**What you are asked to do**: The lines from the start of the records below through the line containing "3-methyl-2-oxopentanoate decarboxylase |" are to be copied exactly, both ends included, with nothing added.
*** Data ***
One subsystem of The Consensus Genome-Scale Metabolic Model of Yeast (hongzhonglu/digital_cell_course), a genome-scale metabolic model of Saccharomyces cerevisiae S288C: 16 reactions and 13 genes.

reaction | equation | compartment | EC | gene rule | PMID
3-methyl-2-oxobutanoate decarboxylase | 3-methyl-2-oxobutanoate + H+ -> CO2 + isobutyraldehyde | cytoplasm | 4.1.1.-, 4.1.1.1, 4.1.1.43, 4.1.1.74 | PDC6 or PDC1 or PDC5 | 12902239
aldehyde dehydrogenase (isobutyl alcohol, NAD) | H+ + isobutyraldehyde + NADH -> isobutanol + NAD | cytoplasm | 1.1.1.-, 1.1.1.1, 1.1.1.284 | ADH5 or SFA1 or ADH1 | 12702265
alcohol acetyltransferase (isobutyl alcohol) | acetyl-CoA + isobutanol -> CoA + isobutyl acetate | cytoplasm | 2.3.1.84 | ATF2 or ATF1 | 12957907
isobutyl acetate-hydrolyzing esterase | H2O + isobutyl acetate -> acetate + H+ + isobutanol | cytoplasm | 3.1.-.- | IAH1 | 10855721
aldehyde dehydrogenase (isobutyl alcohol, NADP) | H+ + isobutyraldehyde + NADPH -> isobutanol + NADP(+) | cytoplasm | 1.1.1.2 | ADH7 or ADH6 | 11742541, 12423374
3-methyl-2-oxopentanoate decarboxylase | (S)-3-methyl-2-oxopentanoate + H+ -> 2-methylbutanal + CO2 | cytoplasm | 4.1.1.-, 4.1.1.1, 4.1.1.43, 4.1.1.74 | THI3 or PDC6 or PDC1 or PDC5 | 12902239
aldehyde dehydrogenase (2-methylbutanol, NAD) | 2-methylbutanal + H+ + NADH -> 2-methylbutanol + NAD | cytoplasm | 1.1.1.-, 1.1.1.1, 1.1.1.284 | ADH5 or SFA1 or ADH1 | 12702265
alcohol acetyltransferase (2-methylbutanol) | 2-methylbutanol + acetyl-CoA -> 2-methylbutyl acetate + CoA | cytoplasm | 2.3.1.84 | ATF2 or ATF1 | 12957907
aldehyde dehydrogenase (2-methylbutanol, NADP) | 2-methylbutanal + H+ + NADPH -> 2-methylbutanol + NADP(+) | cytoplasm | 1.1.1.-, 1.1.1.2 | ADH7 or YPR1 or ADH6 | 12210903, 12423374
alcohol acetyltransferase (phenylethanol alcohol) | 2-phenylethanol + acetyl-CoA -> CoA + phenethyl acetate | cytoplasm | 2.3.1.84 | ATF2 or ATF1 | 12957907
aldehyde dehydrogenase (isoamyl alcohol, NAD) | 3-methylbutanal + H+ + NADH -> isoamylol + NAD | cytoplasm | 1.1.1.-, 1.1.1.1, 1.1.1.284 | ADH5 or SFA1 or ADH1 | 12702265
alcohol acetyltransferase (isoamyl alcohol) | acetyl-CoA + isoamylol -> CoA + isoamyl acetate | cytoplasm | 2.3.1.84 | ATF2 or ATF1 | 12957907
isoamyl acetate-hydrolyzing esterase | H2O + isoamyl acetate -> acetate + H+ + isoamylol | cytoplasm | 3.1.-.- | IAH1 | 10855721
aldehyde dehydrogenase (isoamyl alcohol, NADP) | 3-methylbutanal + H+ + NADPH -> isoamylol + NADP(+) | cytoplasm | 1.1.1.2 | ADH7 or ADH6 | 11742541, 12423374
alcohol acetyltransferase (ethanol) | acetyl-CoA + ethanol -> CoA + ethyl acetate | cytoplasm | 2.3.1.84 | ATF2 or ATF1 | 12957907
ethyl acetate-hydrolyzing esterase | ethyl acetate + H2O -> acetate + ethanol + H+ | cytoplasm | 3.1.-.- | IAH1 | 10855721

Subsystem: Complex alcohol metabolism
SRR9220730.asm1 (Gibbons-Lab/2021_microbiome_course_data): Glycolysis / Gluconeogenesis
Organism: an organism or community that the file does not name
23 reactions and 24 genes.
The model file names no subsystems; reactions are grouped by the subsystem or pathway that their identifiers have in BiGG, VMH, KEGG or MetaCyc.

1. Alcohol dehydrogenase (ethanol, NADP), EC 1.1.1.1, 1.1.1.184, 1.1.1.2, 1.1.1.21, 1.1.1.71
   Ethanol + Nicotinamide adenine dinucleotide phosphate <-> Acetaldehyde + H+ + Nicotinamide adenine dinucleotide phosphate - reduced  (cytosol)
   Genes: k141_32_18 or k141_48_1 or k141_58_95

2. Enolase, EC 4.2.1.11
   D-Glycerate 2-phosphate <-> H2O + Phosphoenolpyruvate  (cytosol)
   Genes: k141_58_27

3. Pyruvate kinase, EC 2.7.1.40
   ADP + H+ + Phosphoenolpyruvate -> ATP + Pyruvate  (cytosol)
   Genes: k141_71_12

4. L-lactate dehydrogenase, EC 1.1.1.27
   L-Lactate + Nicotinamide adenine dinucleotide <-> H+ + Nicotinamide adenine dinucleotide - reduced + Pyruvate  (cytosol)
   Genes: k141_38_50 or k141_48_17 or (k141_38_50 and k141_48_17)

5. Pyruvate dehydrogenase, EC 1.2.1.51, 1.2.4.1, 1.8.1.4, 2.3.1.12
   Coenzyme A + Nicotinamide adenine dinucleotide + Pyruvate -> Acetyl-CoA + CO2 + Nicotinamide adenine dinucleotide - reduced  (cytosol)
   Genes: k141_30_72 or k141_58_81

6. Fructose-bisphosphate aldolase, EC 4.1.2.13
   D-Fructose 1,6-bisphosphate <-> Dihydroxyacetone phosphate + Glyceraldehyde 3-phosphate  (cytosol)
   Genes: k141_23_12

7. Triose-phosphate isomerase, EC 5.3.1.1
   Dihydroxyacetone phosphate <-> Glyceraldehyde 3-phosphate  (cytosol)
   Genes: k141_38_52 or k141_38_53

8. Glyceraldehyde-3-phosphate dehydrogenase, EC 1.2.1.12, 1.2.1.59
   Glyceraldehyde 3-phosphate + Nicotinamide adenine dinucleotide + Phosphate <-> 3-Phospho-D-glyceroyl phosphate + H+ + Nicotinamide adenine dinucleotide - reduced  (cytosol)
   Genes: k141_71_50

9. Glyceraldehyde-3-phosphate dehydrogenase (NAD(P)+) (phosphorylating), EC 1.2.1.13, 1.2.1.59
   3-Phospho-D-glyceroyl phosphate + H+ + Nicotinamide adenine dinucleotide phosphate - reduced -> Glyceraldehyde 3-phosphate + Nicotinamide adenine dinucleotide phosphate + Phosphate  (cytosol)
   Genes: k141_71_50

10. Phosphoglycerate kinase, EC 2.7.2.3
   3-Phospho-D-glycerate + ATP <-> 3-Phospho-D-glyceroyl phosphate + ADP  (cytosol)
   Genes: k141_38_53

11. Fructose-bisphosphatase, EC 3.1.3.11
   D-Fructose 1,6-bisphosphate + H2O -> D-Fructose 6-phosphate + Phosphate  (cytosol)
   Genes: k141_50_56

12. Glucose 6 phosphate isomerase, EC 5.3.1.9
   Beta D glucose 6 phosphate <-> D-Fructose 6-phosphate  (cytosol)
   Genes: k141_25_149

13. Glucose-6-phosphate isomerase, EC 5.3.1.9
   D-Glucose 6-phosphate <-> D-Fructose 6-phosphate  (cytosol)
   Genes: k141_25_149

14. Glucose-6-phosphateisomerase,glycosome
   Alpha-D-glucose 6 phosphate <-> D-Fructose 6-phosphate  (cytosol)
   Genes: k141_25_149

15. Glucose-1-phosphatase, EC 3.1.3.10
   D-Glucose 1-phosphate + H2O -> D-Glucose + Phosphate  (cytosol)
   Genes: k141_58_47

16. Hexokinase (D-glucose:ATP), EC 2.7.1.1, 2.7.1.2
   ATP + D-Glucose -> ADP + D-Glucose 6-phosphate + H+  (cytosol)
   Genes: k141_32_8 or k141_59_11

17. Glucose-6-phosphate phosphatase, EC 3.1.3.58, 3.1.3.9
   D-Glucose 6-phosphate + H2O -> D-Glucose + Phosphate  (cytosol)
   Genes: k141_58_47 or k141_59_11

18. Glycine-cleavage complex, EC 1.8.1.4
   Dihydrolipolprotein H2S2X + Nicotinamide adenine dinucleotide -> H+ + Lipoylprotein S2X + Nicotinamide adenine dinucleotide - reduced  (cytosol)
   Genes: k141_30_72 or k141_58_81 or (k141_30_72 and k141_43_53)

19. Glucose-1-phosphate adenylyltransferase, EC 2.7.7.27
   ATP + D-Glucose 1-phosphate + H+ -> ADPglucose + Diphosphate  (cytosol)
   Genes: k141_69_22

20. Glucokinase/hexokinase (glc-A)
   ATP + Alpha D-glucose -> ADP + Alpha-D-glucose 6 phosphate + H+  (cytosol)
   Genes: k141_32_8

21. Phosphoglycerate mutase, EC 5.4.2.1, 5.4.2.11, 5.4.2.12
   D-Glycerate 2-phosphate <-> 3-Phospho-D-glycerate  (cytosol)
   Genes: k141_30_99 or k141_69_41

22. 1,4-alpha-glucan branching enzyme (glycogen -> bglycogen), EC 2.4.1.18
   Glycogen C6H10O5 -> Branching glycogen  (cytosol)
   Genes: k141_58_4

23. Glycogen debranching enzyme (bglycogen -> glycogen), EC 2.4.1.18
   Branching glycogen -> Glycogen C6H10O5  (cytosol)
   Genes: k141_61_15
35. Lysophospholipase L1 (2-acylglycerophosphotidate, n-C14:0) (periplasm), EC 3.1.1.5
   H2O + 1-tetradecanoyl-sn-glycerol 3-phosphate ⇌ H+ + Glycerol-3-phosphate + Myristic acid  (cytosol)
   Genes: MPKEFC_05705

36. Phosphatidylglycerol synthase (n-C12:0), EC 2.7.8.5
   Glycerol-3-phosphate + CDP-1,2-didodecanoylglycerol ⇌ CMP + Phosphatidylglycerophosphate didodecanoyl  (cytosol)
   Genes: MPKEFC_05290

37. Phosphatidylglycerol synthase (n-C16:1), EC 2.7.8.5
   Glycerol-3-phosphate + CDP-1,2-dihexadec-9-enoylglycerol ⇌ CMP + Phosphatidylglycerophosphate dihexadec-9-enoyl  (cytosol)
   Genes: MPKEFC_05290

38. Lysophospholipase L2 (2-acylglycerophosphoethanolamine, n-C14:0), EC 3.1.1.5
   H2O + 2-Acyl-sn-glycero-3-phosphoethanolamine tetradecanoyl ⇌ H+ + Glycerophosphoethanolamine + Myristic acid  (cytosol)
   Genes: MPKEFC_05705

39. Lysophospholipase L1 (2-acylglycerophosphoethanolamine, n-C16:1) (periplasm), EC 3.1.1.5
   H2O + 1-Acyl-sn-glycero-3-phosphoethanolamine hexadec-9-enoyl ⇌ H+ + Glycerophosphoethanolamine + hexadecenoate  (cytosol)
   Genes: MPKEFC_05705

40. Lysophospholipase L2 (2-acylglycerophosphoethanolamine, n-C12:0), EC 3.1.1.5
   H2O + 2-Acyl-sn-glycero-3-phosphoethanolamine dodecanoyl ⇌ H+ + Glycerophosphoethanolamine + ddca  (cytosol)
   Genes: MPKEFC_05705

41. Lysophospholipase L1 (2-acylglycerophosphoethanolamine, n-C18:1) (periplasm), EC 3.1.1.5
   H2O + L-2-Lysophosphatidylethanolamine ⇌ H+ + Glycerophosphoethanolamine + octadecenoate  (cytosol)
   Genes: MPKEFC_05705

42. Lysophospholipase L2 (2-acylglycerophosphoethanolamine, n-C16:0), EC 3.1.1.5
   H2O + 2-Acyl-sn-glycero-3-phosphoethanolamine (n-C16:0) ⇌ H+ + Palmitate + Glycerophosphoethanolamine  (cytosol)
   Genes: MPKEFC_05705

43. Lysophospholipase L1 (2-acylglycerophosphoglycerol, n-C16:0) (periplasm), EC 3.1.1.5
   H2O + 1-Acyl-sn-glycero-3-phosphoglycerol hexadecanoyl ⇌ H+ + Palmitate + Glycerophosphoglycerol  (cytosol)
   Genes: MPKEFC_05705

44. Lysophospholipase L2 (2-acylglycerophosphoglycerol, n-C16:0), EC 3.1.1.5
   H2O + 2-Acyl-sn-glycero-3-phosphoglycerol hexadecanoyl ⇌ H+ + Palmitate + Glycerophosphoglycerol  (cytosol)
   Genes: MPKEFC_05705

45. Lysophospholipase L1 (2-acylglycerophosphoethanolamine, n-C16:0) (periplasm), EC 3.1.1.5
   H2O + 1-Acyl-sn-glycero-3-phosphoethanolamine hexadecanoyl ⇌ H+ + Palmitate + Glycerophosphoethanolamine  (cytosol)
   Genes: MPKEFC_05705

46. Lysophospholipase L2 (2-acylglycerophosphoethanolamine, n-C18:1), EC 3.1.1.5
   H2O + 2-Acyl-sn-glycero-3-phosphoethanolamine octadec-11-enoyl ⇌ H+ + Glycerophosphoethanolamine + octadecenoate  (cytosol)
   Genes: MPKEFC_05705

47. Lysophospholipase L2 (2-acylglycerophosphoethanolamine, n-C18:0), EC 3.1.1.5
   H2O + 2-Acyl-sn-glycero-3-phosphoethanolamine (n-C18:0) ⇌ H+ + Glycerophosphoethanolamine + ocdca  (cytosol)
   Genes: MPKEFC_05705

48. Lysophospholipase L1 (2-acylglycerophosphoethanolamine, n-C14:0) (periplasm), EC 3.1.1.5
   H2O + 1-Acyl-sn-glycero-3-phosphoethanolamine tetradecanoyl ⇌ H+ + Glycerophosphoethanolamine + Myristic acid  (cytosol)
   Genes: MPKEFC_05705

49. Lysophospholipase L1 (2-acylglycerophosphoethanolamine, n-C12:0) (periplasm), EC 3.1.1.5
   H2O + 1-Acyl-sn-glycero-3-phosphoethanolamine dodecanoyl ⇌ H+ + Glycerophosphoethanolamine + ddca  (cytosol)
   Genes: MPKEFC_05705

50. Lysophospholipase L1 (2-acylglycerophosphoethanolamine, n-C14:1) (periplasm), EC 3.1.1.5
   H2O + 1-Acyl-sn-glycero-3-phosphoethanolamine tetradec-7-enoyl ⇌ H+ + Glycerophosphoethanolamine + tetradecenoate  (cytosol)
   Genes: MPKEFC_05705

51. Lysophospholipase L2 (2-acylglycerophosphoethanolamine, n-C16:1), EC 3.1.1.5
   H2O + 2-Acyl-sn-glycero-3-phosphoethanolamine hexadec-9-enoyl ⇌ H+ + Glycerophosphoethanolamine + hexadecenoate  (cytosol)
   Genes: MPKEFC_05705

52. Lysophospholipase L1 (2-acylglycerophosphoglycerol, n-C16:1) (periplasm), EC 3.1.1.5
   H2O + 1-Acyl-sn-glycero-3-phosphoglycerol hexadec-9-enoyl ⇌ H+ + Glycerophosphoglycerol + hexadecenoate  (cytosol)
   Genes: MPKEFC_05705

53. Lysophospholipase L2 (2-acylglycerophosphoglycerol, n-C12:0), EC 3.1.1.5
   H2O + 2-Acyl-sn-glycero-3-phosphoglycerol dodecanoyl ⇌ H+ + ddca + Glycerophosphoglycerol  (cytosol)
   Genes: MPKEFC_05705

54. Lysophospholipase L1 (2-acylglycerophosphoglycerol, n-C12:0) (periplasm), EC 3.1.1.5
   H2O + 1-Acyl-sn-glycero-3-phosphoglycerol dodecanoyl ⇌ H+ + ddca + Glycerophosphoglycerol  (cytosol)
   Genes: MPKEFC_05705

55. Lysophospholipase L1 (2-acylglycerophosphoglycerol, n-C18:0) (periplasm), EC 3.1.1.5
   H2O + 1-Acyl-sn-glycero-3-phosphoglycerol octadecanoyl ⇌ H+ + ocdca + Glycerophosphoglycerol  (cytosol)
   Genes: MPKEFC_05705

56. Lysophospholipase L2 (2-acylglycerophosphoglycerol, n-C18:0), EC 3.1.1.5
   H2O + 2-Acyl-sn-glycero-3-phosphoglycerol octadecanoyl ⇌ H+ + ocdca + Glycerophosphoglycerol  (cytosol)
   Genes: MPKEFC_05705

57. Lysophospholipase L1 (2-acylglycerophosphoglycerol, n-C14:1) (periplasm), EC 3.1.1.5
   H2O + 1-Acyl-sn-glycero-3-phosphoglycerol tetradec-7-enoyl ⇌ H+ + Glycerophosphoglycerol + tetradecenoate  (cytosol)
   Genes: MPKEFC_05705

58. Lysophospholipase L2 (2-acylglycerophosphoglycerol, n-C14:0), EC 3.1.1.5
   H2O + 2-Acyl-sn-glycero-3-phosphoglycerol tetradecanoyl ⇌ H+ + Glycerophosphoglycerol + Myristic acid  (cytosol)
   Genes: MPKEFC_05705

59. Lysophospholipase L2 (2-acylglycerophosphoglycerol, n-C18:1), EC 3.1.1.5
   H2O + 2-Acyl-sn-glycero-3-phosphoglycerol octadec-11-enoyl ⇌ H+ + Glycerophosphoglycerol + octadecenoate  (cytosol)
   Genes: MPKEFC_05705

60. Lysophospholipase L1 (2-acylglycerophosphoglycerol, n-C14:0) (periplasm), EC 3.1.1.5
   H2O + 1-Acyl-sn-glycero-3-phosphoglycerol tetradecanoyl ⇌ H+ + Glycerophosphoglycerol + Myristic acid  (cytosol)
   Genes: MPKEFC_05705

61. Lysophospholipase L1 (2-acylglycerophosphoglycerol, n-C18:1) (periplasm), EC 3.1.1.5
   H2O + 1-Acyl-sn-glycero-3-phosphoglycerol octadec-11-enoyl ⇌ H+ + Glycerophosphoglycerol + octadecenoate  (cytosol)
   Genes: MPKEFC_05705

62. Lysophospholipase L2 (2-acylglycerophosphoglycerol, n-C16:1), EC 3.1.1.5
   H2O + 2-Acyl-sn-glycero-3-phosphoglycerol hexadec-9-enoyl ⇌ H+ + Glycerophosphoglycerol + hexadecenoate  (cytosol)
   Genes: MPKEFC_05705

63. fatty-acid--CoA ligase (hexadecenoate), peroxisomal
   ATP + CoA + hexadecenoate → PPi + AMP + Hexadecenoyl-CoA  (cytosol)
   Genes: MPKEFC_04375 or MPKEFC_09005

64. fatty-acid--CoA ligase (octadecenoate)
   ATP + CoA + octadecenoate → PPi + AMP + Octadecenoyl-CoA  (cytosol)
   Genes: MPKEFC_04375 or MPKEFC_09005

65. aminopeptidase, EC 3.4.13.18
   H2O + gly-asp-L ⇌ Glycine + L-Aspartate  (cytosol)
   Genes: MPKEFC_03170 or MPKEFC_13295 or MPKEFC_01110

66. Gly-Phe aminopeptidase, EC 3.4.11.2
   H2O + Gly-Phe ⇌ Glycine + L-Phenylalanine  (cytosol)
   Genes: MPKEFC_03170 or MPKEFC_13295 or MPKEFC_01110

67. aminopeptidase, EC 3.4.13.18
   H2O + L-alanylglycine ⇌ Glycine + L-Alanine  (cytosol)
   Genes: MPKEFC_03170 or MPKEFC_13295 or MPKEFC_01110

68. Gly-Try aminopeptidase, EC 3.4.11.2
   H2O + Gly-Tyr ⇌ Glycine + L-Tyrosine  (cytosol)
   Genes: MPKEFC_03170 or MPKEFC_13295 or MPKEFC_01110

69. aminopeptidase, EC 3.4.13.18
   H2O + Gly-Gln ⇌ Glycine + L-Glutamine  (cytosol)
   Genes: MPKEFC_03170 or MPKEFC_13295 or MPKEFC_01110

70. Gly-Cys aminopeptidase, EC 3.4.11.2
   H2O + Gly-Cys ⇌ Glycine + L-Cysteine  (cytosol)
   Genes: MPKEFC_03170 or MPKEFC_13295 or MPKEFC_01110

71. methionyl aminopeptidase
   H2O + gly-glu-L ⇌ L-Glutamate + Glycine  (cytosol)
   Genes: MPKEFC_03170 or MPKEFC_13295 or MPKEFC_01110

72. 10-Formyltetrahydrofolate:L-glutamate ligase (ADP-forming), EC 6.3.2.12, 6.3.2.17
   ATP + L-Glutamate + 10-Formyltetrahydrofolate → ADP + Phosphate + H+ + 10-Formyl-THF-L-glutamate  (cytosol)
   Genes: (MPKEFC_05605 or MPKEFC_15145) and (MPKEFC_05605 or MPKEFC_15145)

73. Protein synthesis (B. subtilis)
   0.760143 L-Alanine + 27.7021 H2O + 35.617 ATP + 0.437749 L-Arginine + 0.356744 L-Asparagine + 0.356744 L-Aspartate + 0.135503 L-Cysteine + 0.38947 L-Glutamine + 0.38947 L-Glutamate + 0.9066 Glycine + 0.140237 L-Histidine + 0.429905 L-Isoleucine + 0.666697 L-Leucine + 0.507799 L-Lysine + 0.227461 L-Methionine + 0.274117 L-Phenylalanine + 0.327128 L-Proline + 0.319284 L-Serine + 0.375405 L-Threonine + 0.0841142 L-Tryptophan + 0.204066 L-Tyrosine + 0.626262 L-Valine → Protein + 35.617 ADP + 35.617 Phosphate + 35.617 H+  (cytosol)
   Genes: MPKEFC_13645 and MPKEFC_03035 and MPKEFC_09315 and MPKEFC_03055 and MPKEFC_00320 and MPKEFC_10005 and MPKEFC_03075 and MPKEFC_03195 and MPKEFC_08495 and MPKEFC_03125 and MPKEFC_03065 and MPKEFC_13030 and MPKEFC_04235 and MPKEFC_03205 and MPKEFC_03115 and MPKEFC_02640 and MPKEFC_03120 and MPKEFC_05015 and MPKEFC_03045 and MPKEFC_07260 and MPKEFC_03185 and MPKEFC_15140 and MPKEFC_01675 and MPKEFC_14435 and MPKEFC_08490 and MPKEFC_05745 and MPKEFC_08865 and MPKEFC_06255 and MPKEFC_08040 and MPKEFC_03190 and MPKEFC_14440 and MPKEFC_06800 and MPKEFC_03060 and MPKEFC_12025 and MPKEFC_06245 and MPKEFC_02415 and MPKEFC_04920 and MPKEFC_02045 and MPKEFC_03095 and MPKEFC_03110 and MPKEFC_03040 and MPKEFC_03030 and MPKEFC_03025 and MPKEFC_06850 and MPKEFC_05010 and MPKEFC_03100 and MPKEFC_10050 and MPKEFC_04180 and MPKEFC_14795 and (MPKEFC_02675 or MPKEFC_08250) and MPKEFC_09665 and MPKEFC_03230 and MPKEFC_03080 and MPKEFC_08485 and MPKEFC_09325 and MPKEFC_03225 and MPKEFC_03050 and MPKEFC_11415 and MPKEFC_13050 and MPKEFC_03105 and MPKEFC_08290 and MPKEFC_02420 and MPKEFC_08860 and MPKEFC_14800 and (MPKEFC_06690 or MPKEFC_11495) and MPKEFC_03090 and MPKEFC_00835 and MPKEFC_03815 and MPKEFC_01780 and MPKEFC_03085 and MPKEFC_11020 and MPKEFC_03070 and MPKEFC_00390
*** End of Data ***
**Worked solution**:
One subsystem of The Consensus Genome-Scale Metabolic Model of Yeast (hongzhonglu/digital_cell_course), a genome-scale metabolic model of Saccharomyces cerevisiae S288C: 16 reactions and 13 genes.

reaction | equation | compartment | EC | gene rule | PMID
3-methyl-2-oxobutanoate decarboxylase | 3-methyl-2-oxobutanoate + H+ -> CO2 + isobutyraldehyde | cytoplasm | 4.1.1.-, 4.1.1.1, 4.1.1.43, 4.1.1.74 | PDC6 or PDC1 or PDC5 | 12902239
aldehyde dehydrogenase (isobutyl alcohol, NAD) | H+ + isobutyraldehyde + NADH -> isobutanol + NAD | cytoplasm | 1.1.1.-, 1.1.1.1, 1.1.1.284 | ADH5 or SFA1 or ADH1 | 12702265
alcohol acetyltransferase (isobutyl alcohol) | acetyl-CoA + isobutanol -> CoA + isobutyl acetate | cytoplasm | 2.3.1.84 | ATF2 or ATF1 | 12957907
isobutyl acetate-hydrolyzing esterase | H2O + isobutyl acetate -> acetate + H+ + isobutanol | cytoplasm | 3.1.-.- | IAH1 | 10855721
aldehyde dehydrogenase (isobutyl alcohol, NADP) | H+ + isobutyraldehyde + NADPH -> isobutanol + NADP(+) | cytoplasm | 1.1.1.2 | ADH7 or ADH6 | 11742541, 12423374
3-methyl-2-oxopentanoate decarboxylase | (S)-3-methyl-2-oxopentanoate + H+ -> 2-methylbutanal + CO2 | cytoplasm | 4.1.1.-, 4.1.1.1, 4.1.1.43, 4.1.1.74 | THI3 or PDC6 or PDC1 or PDC5 | 12902239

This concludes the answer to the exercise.